Task statement: Tell how many lines of the data include the word "associated". Nothing but the number belongs in the answer.

Data to process:
A KEGG ortholog group

Pathways
  Polycomb repressive complex (map03083)

Functional classification
  KEGG Orthology (KO) > Brite Hierarchies > Protein families: genetic information processing > Transcription factors
  KEGG Orthology (KO) > Brite Hierarchies > Protein families: genetic information processing > Chromosome and associated proteins
  Transcription factors > Eukaryotic type > Zinc finger > Other zinc fingers
  Chromosome and associated proteins > Eukaryotic type > Histone modification proteins > Polycomb repressive complex (PRC) and associated proteins > PRC2.1

Name of this ortholog: PHD finger protein 19
KEGG ortholog K11486
Symbol: PHF19, PCL3

Genes in model organisms
  Homo sapiens (human): PHF19
  Mus musculus (house mouse): Phf19
  Rattus norvegicus (rat): Phf19
  Danio rerio (zebrafish): phf19

References
  Wang S et al. A novel human homologue of Drosophila polycomblike gene is up-regulated in multiple cancers. Gene 343:69-78 (2004) doi:10.1016/j.gene.2004.09.006
  Rajasekhar VK and Begemann M. Concise review: roles of polycomb group proteins in development and disease: a stem cell perspective. Stem Cells 25:2498-510 (2007) doi:10.1634/stemcells.2006-0608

Result for this task: 2